= DATA TO EXAMINE =
********

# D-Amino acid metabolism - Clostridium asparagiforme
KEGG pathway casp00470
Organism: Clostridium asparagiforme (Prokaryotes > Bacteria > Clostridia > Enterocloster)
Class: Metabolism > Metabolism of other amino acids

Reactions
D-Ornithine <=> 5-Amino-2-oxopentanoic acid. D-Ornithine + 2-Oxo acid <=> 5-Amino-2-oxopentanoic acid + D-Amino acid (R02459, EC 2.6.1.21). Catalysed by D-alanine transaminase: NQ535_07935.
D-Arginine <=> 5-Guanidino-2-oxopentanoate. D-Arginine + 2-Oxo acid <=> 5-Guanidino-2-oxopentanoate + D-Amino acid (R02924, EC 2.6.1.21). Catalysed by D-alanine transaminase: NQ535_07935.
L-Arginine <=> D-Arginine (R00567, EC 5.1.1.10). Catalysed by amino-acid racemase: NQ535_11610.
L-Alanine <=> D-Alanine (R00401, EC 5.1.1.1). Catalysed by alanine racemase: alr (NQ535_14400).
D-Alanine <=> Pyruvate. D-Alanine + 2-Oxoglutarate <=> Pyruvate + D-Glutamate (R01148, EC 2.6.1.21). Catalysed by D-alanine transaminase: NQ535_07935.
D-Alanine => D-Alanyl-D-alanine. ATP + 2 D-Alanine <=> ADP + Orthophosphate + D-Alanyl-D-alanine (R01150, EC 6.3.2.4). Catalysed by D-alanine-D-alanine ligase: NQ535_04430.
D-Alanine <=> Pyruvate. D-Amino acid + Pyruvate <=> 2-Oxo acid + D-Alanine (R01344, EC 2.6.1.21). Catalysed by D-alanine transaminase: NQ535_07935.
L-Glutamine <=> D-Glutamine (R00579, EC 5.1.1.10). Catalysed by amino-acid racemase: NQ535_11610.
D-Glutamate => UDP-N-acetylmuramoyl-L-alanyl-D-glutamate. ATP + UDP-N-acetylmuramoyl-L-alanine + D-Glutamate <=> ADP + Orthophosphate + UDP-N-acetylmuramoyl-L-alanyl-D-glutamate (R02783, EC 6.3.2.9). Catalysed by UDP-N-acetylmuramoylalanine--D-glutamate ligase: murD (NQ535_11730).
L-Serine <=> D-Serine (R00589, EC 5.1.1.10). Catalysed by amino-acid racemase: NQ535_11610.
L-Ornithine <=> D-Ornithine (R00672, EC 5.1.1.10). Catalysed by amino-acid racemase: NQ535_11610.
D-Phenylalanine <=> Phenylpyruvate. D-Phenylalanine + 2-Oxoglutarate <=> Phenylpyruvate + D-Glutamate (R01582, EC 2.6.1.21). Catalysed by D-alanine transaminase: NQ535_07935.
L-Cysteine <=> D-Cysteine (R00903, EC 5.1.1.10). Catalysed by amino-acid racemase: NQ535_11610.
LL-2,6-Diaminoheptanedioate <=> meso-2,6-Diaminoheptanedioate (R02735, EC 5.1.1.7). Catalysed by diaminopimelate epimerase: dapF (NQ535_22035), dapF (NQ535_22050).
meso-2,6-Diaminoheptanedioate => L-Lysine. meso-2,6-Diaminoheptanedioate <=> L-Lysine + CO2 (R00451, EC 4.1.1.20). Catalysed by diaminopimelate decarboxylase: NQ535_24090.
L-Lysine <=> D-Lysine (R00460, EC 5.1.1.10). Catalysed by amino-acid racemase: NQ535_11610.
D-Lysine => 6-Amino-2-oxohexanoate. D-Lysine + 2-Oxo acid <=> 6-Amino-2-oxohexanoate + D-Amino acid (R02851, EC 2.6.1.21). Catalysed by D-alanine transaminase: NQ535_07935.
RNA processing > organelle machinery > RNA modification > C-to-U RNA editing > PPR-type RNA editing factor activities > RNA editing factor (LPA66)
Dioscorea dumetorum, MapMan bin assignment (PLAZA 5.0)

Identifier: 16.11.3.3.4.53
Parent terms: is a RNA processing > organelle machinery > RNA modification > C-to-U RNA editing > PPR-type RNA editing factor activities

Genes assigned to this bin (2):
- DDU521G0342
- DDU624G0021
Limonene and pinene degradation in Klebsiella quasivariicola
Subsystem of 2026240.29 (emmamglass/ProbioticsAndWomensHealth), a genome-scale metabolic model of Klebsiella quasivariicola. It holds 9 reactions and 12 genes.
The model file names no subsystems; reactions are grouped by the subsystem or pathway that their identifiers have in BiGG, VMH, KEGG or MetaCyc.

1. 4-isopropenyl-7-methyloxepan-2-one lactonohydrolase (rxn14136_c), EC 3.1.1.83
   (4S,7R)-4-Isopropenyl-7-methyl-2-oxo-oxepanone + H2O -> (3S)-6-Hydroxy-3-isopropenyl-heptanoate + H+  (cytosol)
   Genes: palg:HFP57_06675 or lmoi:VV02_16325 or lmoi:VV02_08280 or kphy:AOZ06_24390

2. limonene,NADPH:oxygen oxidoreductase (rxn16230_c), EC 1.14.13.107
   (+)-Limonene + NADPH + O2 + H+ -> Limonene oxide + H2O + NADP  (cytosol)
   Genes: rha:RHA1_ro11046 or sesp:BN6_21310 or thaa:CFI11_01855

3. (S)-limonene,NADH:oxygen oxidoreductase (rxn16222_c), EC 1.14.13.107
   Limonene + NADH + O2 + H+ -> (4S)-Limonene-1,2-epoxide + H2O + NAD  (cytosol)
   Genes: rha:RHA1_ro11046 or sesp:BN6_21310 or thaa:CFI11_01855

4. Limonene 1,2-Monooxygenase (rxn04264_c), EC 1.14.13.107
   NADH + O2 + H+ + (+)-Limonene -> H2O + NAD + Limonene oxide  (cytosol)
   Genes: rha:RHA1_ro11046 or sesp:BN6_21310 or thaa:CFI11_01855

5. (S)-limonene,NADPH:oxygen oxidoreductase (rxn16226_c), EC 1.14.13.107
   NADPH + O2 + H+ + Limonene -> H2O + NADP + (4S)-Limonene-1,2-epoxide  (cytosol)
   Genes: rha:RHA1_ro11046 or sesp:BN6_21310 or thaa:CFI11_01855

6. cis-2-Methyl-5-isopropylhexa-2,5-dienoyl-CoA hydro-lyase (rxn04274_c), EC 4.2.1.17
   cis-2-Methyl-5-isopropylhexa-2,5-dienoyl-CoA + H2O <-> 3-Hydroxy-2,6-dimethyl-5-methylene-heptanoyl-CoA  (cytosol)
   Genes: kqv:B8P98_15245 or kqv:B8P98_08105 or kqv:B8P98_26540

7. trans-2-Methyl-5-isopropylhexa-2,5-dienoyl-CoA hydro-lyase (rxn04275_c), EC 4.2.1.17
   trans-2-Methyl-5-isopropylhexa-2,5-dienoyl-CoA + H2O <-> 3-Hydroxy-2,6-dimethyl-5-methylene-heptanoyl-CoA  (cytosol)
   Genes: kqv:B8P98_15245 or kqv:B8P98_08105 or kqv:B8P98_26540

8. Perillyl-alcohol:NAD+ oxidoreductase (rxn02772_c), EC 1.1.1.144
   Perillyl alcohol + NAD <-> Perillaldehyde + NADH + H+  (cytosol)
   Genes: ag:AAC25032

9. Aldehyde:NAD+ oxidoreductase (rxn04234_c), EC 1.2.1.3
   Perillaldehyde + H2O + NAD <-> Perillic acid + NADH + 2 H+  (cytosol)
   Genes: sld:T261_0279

********

= WORK TASK =
Output exactly the lines of the material above from the one containing "L-Alanine <=> D-Alanine" up to and including the one containing "L-Lysine <=> D-Lysine".

= OUTPUT BELOW =
L-Alanine <=> D-Alanine (R00401, EC 5.1.1.1). Catalysed by alanine racemase: alr (NQ535_14400).
D-Alanine <=> Pyruvate. D-Alanine + 2-Oxoglutarate <=> Pyruvate + D-Glutamate (R01148, EC 2.6.1.21). Catalysed by D-alanine transaminase: NQ535_07935.
D-Alanine => D-Alanyl-D-alanine. ATP + 2 D-Alanine <=> ADP + Orthophosphate + D-Alanyl-D-alanine (R01150, EC 6.3.2.4). Catalysed by D-alanine-D-alanine ligase: NQ535_04430.
D-Alanine <=> Pyruvate. D-Amino acid + Pyruvate <=> 2-Oxo acid + D-Alanine (R01344, EC 2.6.1.21). Catalysed by D-alanine transaminase: NQ535_07935.
L-Glutamine <=> D-Glutamine (R00579, EC 5.1.1.10). Catalysed by amino-acid racemase: NQ535_11610.
D-Glutamate => UDP-N-acetylmuramoyl-L-alanyl-D-glutamate. ATP + UDP-N-acetylmuramoyl-L-alanine + D-Glutamate <=> ADP + Orthophosphate + UDP-N-acetylmuramoyl-L-alanyl-D-glutamate (R02783, EC 6.3.2.9). Catalysed by UDP-N-acetylmuramoylalanine--D-glutamate ligase: murD (NQ535_11730).
L-Serine <=> D-Serine (R00589, EC 5.1.1.10). Catalysed by amino-acid racemase: NQ535_11610.
L-Ornithine <=> D-Ornithine (R00672, EC 5.1.1.10). Catalysed by amino-acid racemase: NQ535_11610.
D-Phenylalanine <=> Phenylpyruvate. D-Phenylalanine + 2-Oxoglutarate <=> Phenylpyruvate + D-Glutamate (R01582, EC 2.6.1.21). Catalysed by D-alanine transaminase: NQ535_07935.
L-Cysteine <=> D-Cysteine (R00903, EC 5.1.1.10). Catalysed by amino-acid racemase: NQ535_11610.
LL-2,6-Diaminoheptanedioate <=> meso-2,6-Diaminoheptanedioate (R02735, EC 5.1.1.7). Catalysed by diaminopimelate epimerase: dapF (NQ535_22035), dapF (NQ535_22050).
meso-2,6-Diaminoheptanedioate => L-Lysine. meso-2,6-Diaminoheptanedioate <=> L-Lysine + CO2 (R00451, EC 4.1.1.20). Catalysed by diaminopimelate decarboxylase: NQ535_24090.
L-Lysine <=> D-Lysine (R00460, EC 5.1.1.10). Catalysed by amino-acid racemase: NQ535_11610.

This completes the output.